Currently, Cystic Fibrosis (CF) patients lack the ability to track their lung health at home, relying instead on doctor checkups leading to delayed treatment and lung damage. By leveraging the ubiquity of the smartphone to lower costs and increase portability, a smartphone-based peripheral pH measurement device was designed to attach directly to the headphone port to harvest power and communicate with a smartphone application. This platform was tested using prepared pH buffers and sputum samples from CF patients. The system matches within ~0.03 pH of a benchtop pH meter while fully powering itself and communicating with a Samsung Galaxy S3 smartphone paired with either a glass or Iridium Oxide (IrOx) electrode. The IrOx electrodes were found to have 25% higher sensitivity than the glass probes at the expense of larger drift and matrix sensitivity that can be addressed with proper calibration. The smartphone-based platform has been demonstrated as a portable replacement for laboratory pH meters, and supports both highly robust glass probes and the sensitive and miniature IrOx electrodes with calibration.

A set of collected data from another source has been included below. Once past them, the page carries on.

High expression (1389):
KREMEN2, C1orf35, GUK1, MRPL55, IARS2, SERHL, ABCA12, SLC9A5, TMEM134, CLSTN3, RUSC1, ADAM15, FOXH1, KIFC2, WDR26, LRRC45, EFNA3, PIAS3, CMTM4, SMA4, CORO1B, FER1L5, GREP1, TM7SF2, TRIM11,
DEGS1, NEIL1, JMJD4, S100A14, AKT1, CDC42SE1, UBR1, SLC39A11, C1orf53, DENND1B, SNAP47, IL17RC, PAQR4, SHOC2, RAC3, SLC25A1, NME3, MTX1, ESRP2, LOC100653061, STX6, SNRPGP15, LOC100130093, EXOC8, ZFYVE19,
SSH3, NECAB3, PSKH1, FCSK, SERHL2, LOC100506354, ZBTB7B, PXMP4, ODR4, TOMM20, GUSBP15, TMEM183A, ZNF687, SSPN, CCDC57, TMEM86A, NVL, MTR, DCST1, ARID4B, COG4, RAB3D, BAHD1, RRP7BP, DUS2,
FA2H, ARF1, RGL2, ASH1L, IL17RE, BAMBI, LOC100130987, DCXR, PI4KB, TEX19, CLMN, MUC1, LDAF1, PIP5K1A, HID1, GUCD1, SPOPL, SSPOP, LPCAT3, SFI1, FBXO28, RPS6KB2, NME4, LOC100505666, GGCT,
PRR14L, NAIP, KCNE2, AGAP2, SPTLC2, MTSS2, BNIPL, BROX, TMEM184A, PEX11B, PKMYT1, SMG7, CREB3L4, PELI3, SELENBP1, SLC26A11, ATN1, ANTKMT, REEP6, TCEA3, TMEM121, FH, PRODH, LINC00265, SCRN2,
PNPO, CERS2, PCP2, CRAT, RHPN1, MPHOSPH6, COG2, CASTOR1, ABCB9, PEX11A, FBXL8, MIR4701, DHTKD1, SPSB3, P4HTM, C2orf72, HACL2, RNASEL, RABEP2, EME2, SLC2A11, GPATCH2, HCN3, CBX2, TAF5L,
PDPK1, PDXDC1, PDCD4, FASN, RAB3GAP2, TOP6BL, FAM20B, PGAM2, RAD9A, EIF2AK1, POMT1, MST1P2, TRMT1L, LOC441124, GGPS1, CD46, GLUD2, SLC50A1, ATP6V0D1, ANKRD34A, EGF, ADCY6, JTB, ANKRD13D, NPDC1,
PPP1CA, SRPK3, PSMD4, ACBD3, LRRC37A3, RAB4A, MKNK2, RAB26, AP1G2, MLF2, SEC16A, TRPS1, IBA57, IRX5, DCST2, CIAO3, VAC14, SLC25A18, IDH2, TMEM132A, LRRC75B, ARFIP2, TNRC6C, TRIM3, LOC100132731,
CRACR2B, SLC35A1, ZNF692, PCAT6, ZNF467, DGCR6, RAB1B, YBX2, SYCP2, PYCR1, MAN1A2, EPN3, DNAJC17, APH1B, CSAD, PPP2R5A, STOX1, EXO1, ZBTB41, CARD14, ABCA3, TMCO4, CLN3, DNAJA4, KCTD3,
RELCH, CFAP410, WDR73, APOL4, TMEM205, ADPRHL1, TSNAX, BHLHE41, OSBPL5, FKBP4, SNX27, TMEM254-AS1, SLC33A2, FGFR4, ROGDI, CHP1, INPP5J, EPHA10, MINDY1, HEXD, MTMR3, CPNE3, MAFG-AS1, FOXP3, TBC1D30,
SYT12, AIP, EMP2, TNRC18, EFNA4, LRBA, RELL2, SPSB2, COX15, RAB11A, PPP1R16A, EEF1A2, LRRC23, CEL, PARD6A, ABCC11, TMEM62, PHB2, TJP3, TOM1L1, SULT1A1, GPR157, EDC4, ARL8A, SORD,
KICS2, TMEM191A, IBTK, PLXNA3, OSBPL7, ADAMTS13, OXLD1, TM9SF3, RAB29, NFATC3, ESPN, CAMSAP3, MARCHF9, GRHL1, ADGRV1, ZMIZ1, ABCC6, HSPA1L, ARHGAP39, RGL3, DUS1L, SLC35D4, RASGRF1, KLHL22, PEX6,
MIR555, ANO1, FAM219B, TSTD1, PLEKHF2, SELENOP, TPR, SLC26A6, ANO8, INTS3, TSNAXIP1, HEXIM2, LTAP1, REEP5, PRSS27, ALDH6A1, BPNT1, TMEM63B, WBP1, CCDC152, FAM120C, LGALS8, PLPP5, SPG11, LOC113230,
HSF4, PIK3R2, NHERF2, ACP2, C1orf56, CYB5A, KDM2A, ADAR, TTC39C, MIR4742, PAFAH2, CDK5RAP3, ZNF839, D2HGDH, NBEAL2, NHERF1, ALDH3B2, SMPD3, TSPAN9, PPP1R3D, PSMG3-AS1, ZBTB42, EIF4EBP2, CYB561, NUP133,
LOC100505942, SLC39A6, SF3B3, RCOR3, HPX, TSEN54, PLEKHG6, POLD4, UNC93B1, BDH1, CANT1, SPTBN2, PADI2, OSR2, SYNGR2, PRR15L, POLL, MYL5, AP1B1, PBX1, ERLIN2, NOXA1, ARID3C, RASD2, SNHG16,
KATNAL2, CACNB4, CTTN, FAM86C2P, PHKB, JMJD7-PLA2G4B, ADGRB2, HSPA1A, RHBDL3, AGAP2-AS1, CCDC159, DLG3, LDHD, MAST3, NENF, RBM6, UVSSA, GABBR1, IMPACT, GRINA, PIGQ, ZSWIM8, GGT1, CFD, TSPAN31,
CYFIP1, MAPK15, MIR3615, DARS2, MIR4680, GRIN1, VPS41, SECISBP2L, PPT1, KCTD18, BRF2, DDR1, KRABD3, EXD3, LYSMD1, LRSAM1, PLA2G4B, CCDC149, MIA3, SCRN1, SLC39A1, BRAT1, BLVRB, PTP4A2, KITLG,
ALG10B, TOR1AIP2, ADGRL1, IGSF3, HSBP1L1, TMEM25, MTERF2, OAT, TAOK2, ZSWIM8-AS1, HIBADH, CACNB3, CABIN1, GOLGA4, PIPSL, MAGI2, ZC3H11A, NOL3, MORC4, LEO1, EIF4ENIF1, LOC100289495, SETD7, LGALS8-AS1, SLC25A29,
VAMP1, NBPF12, ST6GALNAC2, SAMD10, BBIP1, VPS13D, KAT6B, SMIM22, OS9, CCDC78, CDH1, TEX264, MIR4691, RGS9BP, EIF3A, SCYL3, AKR7A3, CYBC1, STUB1, ARRDC1, BOLA1, TSLIG3C, CYB561D2, BCL3, CATSPERG,
LOC391322, SAMD11, LOC100507373, B3GALNT2, ALDH4A1, VTI1A, ENTREP3, TBX6, GRK2, PPIL2, ZNF385A, MTERF4, ASAP3, DNPEP, PIGN, FBXO24, GALNT6, SNX13, LOC100507670, ZDHHC1, CISH, SEMA3F, SH2B1, TSPAN13, CCT6B,
ATP6V1B1, RMDN3, C1orf198, EEF1AKMT3, SPINT1, NDUFS8, TMC6, LLGL2, PER2, ACOX1, GRID2IP, CDR2L, STX17-AS1, GPT, VMAC, SOX13, MPP3, TMEM254, ANGEL2, ENGASE, NECAP1, CEP350, LYPLAL1, TSFM, ALAD,
SCAMP4, KAT6A, ENKD1, WDR90, N4BP3, POLI, IDUA, JMJD7, RFX5, SULT1A2, THAP7, PYGO2, SERF2-C15ORF63, DGKQ, ACD, SERF2, NIPSNAP1, MAPK11, RNF208, UBE2Q1, ENSA, COP1, TTC13, ZBED6, RAB13,
CCDC183, CCDC126, TOP3B, FLYWCH2, RBP5, KAZALD1, ABCB10, SNAPIN, JPT2, RBAK, RALA, CSPG5, NUCKS1, ADIPOR1, DNASE1, STRA13, LOC155060, XYLT2, ZNF609, PDK3, ELAPOR1, CATIP, COPS7A, FECH, HIF1AN,
KDM5B, RNPEP, SUMF1, ELL3, CBX4, VPS13C, CCDC183-AS1, PROM2, NBPF10, SHTN1, NMRAL1, ZNF12, SMIM19, ETFDH, SH3YL1, CASZ1, EXOC7, NR1H3, CCSAP, GCHFR, ELMOD3, GFPT1, NOTCH2NLA, PKLR, CCDC125,
MIR4695, GRIP1, APH1A, WDR44, SYNE4, CNIH4, NDUFA10, STX17, CPE, EDEM3, RAB5C, B3GALT4, OPN3, CC2D1A, LARGE1, ZNF396, PDZD2, ZACN, PPIP5K1, FRS2, TGFB3, DAP3, MIR3620, SCD, CHD2,
ULK3, CALCOCO2, COMTD1, ERGIC1, SLC16A14, RHPN1-AS1, RHBDD3, GARNL3, LZTR1, CRYBG1, TEX9, ATP2A3, SETMAR, SCNN1D, LINC01176, MYO5B, KDELR2, DICER1-AS1, XBP1, LOC100652925, LINC00482, ATOSA, IQCE, ZNF497, PPP1R37,
FBRS, ZNF236, OAZ3, DNAH10, SMARCD2, IFT140, VPS45, NSD3, TFAP2A, ERBB2, LOC100507520, AVL9, PI4KA, SRD5A3, GATAD2B, CARNS1, KMO, PEX5, ALDOA, CCDC6, COMT, BCKDK, POFUT3, TOR1AIP1, CCDC47,
TARS2, CNNM4, SYAP1, PLPBP, H2AJ, SETDB1, DECR2, FBXW2, MANBA, DHRS1, SP6, MAPK1, ARNT, GALNT11, NUMA1, RAB11FIP1, IKBKB, AARS1, AVIL, PLPPR2, FOXJ2, CYP1B1, LOC100508782, A1BG, MT-CO1,
EIF2D, DBI, INO80B-WBP1, HMGXB4, ZNF862, LIMK2, FLAD1, LINC02878, SHARPIN, RGS11, ZNF436, RAB27B, LRRC14, RPS27, DUSP8, HSPA1B, SRP9, C9orf163, NANOS1, MYLK3, SPPL2A, LRRC24, LOC100128416, LSM1, SPRTN,
KCTD13, MRPL38, FBXO15, LOC100507419, MAPK3, MIR4728, H2BC18, TGFBR3L, ATP5IF1, TRIM46, SLC4A8, SCAP, ASH1L-AS1, CCS, ZFC3H1, KLRA1P, CEP126, TUG1, PLCH2, PRUNE1, LDLRAD1, RAB15, GPX4, MST1, CDC42BPA,
KIAA0232, MCCC2, PPP1R3F, RAB21, NPEPPS, ECH1, CFAP53, SPHAR, ZNRF2, C12orf57, LOC145837, PIK3R3, CHD4, CRIP1, ARHGEF16, METRN, SLC49A3, SEPHS2, DCP1B, SRRM2, MMP25, ABHD11, RHOV, DENND4B, HDHD5,
TBCD, STPG3, NFATC4, TNFRSF10C, BLOC1S2, SUFU, TNKS2-DT, GK5, CLTC, SLC35A3, CYP27B1, GOLGA7, DNASE1L2, KIAA0513, URB2, MIR4761, GABPB2, LOC390937, MON2, GAMT, PPP6R3, ASCC2, LOC284600, PHF8, RAB11FIP3,
RANBP10, USP5, CERS4, FSAF1, UQCRC2, GATA3, ABCB6, S100A16, TMEM198B, CENPT, ERMP1, GNPAT, NUBP2, COX19, IL17RA, CBX8, KMT5B, WDR31, LAMB2, TMEM225B, ATP6AP1, SLC44A2, AIFM3, TOB1, CIRBP,
ISOC1, ACTL10, DDX59, PPFIA1, RALGAPB, GNRHR2, CDC42EP4, RAB3IP, TBC1D24, ANK3, TP53I11, PLXNB1, TMEM175, RTL10, CCDC24, CPT2, PMVK, GNMT, PAQR6, H2AC11, CEMP1, RBL2, GPD1L, LOC692247, CNIH2,
RFNG, LMTK3, STPG3-AS1, SLC46A3, MARK4, LEMD3, ZNF629, TMEM64, KLHDC8B, ERI2, ATP5F1A, MICALL2, PRRT3, SYT7, MSTO2P, NDUFV1, GHITM, NICN1, ATG16L1, TESK1, PMS2, SMIM14, PPP1R15B, PDCD4-AS1, CAMK2B,
TMED3, INPP5A, DALRD3, VPS4B, DNAJA3, CASKIN1, HEATR1, FBXL15, TMEM9, HSD11B2, POLM, DPM3, RMND5B, BCAM, TM9SF2, FHIP2A, KIAA0319L, ARFGEF1, SDCCAG8, PLEKHH3, SLC26A1, ATP2C2, C16orf86, VPS9D1, PPP1R3B,
AMDHD2, HEXIM1, KLHDC9, UBAP2L, C18orf32, MRPL41, HGD, CERCAM, C9orf152, ZFTRAF1, TOR3A, LOC646471, LYPD3, VAC14-AS1, PDXDC2P, GBA1LP, PRMT7, TMEM150A, SNAP29, ASMTL, SLC23A3, CLCN2, TTC3, LOC100510710, SLAIN2,
OSBPL2, FTCDNL1, MT-ND6, AMH, AKAP1, ADIRF, ERMARD, HDLBP, ZC3H6, ISYNA1, EEF1AKMT2, SYNGR1, PHKG2, GOLGA2, DLX4, RNF123, YY1AP1, PTK6, GAK, HACD3, MRPL58, HMG20B, LINC00467, TEX2, MGC15705,
KMT5C, RHOB, DNAAF8, RHOT2, LOC100652894, SCAMP3, ADIRF-AS1, TFR2, NIPA1, MAGI3, SLC75A1, YIPF6, TBC1D10A, LOC390806, PLA2G12A, NFIB, RAB3A, YIPF1, CHKA, PHKA2, MINDY4, PBLD, CD160, SLC24A1, PFKFB1,
RNASE4, CC2D2B, SGSM3, BBOF1, CRTC2, NEK2, JMJD8, PILRB, BRWD3, DGCR2, SPATA2L, ATG4B, NUDT17, CCDC120, TSNAX-DISC1, TAF1L, LMNTD2, FHOD1, PPDPF, CA12, GSR, UBE2T, MTMR4, SLC16A13, SCIMP,
GBA1, AKTIP, GASK1B, ENTPD1, EPPK1, RBAK-RBAKDN, NDST2, GOLGA5, FYCO1, SYT15, PLCH1, ZFP90, TRIM45, P4HB, DBNDD1, SUN1, CASKIN2, HAGHL, RALGPS1, BOC, HAGH, LRRCC1, TMC4, MYO5C, TLE2,
IGHMBP2, SEMA4A, SLC29A2, HEMK1, RPUSD1, ZNF652, RHBDF1, PATZ1, MYADML2, INMT-MINDY4, SELENOW, DYRK4, CFAP119, CRNDE, ACACB, ECHDC2, IL17RB, MIR1282, TNK1, CARD9, LOC100506114, LASP1NB, SGPL1, ULK1, VPS13B,
HYPK, BDP1, CPEB3, UQCR10, GNB3, CYB5R1, UEVLD, PIP4K2C, NODAL, TMEM87A, LOC100506207, TTC28-AS1, TSC2, PIGO, C15orf62, MSTO1, NRBP2, ZNF263, AMZ2, PITPNM1, INKA2, DCAF10, MAPK9, MDM2, HOMER1,
PRKAB2, GFER, ZSCAN29, FBF1, FOXK2, ITPKB, RBM34, PSMB4, IDE, RNF187, GOLGB1, KIAA1671, GBF1, P3H3, TBCE, CCR10, SEPTIN9, NUDT16L1, MYORG, FBXL18, GOLGA2P7, ORMDL3, POGZ, SEZ6L2, SRRM2-AS1,
GATD3, CACNA2D2, METTL25B, CTSF, SLC35A2, NECTIN4, ARHGEF37, PPFIA3, RBM8A, MAPT, ASH2L, PHLDA3, NAA60, NOTCH3, ERVK13-1, C17orf58, PRR14, FMO5, FHIP1A, DYM, ACHE, COG6, ARV1, SUCLG2, TATDN3,
ESS2, LETM1, MARCHF2, ZNF710, ZFYVE21, ZNF24, ABHD15, DNAJB14, NOP2, ELMOD2, IFI30, SLC66A3, SGSH, PRRG2, MYLK4, GPAT4, CD164, MAP3K6, TMEM8B, ANKRD23, ATP8B1, MTCL2, ZDHHC24, TINCR, NOXO1,
DNASE2, LINC00674, CLGN, PRRC1, HHIPL2, ST6GALNAC4, EPS8L1, SPTSSA, MFSD6, DPP7, ARHGAP44, PCED1B, THAP11, ATP6V0C, AKR7L, PAK4, DDX28, ACOT1, WDR7, MPPE1, TONSL, HERC2P2, OBSL1, DOC2A, THBS3,
FAM47E, CLK3, TMC7, ERGIC2, DND1, TMED4, C20orf204, GP6, TIMM17A, SLC7A6, PLEKHA8, ABCC5, ZNF384, MFAP3L, PNPLA7, CYP2R1, ZNF688, ZNF672, MRPL9, ELMO3, B3GNT4, TMED2, ZMYND19, GSPT1, ARL1,
TPM3, SERINC4, LHX4, HDHD3, FAN1, RNU7-1, LINC02210, IQSEC1, PTPN6, CALM1, DOP1B, NPTN, GGA3, NAXD, MRPL51, SMARCA2, HOOK2, CDH3, PTPRS, BCKDHB, CRIP2, DLG5-AS1, EOLA1-DT, TOB1-AS1, NPTXR,
SARAF, B4GALNT3, TP53INP2, ZNF707, SMPD5, TMEM87B, AAGAB, STAP2, PRKAR1A, RAB25, ZNF500, SLC44A4, ABCA2, LOC100129484, ALDH9A1, ABLIM1, DNAJC27-AS1, PWWP2B, CSNK1D, PIGZ, APEH, CELSR1, PRXL2A, ABCA7, RPS6KC1,
LITAF, CDKN1A, POTEKP, PI4KAP1, CNOT2, RABL3, CNFN, FN3KRP, DGKE, SPIRE2, SNORD18C, AP2S1, CPT1A, WAPL, GNG13, TAFAZZIN, WHAMMP3, IQCH, SLC25A23, KCTD1, CD24, CES3, USP3, TBC1D10C, ELF3,
SETD3, MT-CO2, ADSS2, RNF103, SLC35E3, SLC30A9, TTF2, CAND1, IRF2BP2, CEBPA, PTPRCAP, BBS1, PGRMC1, IDNK, TUFM, SRGAP1, RPLP0P2, MTHFR, SCAND2P, PACSIN3, AIDA, RTBDN, NPB, ATG4D, SCARNA12,
COX18, NPFF, BLTP2, TPCN2, FLVCR1, ENPP1, KRTCAP2, TMEM79, SIDT1, EML5, GRIN3B, SAPCD2, XKR9, ETFA, MAGIX, VMO1, CHDH, NRIP2, FREY1, WFS1, FRAT1, PDE4C, CFAP45, RREB1, MRPL46,
EIF1AD, RECQL4, SMTN, LINC00957, NR2F1, ACBD4, ACAP3, LENG9, RECQL5, CACUL1, EPB41L5, KMT2C, TBC1D9B, ATP8A1, LZTS2, CDS1, PSD4, STN1, BRME1, STARD10, SEPTIN8, RETREG1, MCRIP2, SPECC1L, ANKRD9,
CPLX1, USP8, NDUFB10, ODAD1, CDAN1, SLC29A1, CEP170B, USP3-AS1, DNAJC1, FEM1B, SPIRE1, LOC440300, ZCCHC2, GNG4, DENND10, CMAS, ARFGEF3, PRDX3, LOC81691, CBY3, ZKSCAN1, LOC283038, THAP6, SYDE2, SLC4A5,
SEC23IP, FLJ37035, RNF213, E2F1, KBTBD7, VCF1, ANKRD31, ECHS1, LMF1, LPGAT1, ZNF747, MSRB1, NMRK1, METTL23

This tool can enable more frequent pH sputum tracking for CF patients to help detect the onset of pulmonary exacerbation to provide timely and appropriate treatment before serious damage occurs.

Highlights

  • Cystic Fibrosis (CF) is an inherited chronic disease that adversely affects the lungs and digestive systems of about 30,000 children and adults in the United States, as well as approximately 70,000 people worldwide [1]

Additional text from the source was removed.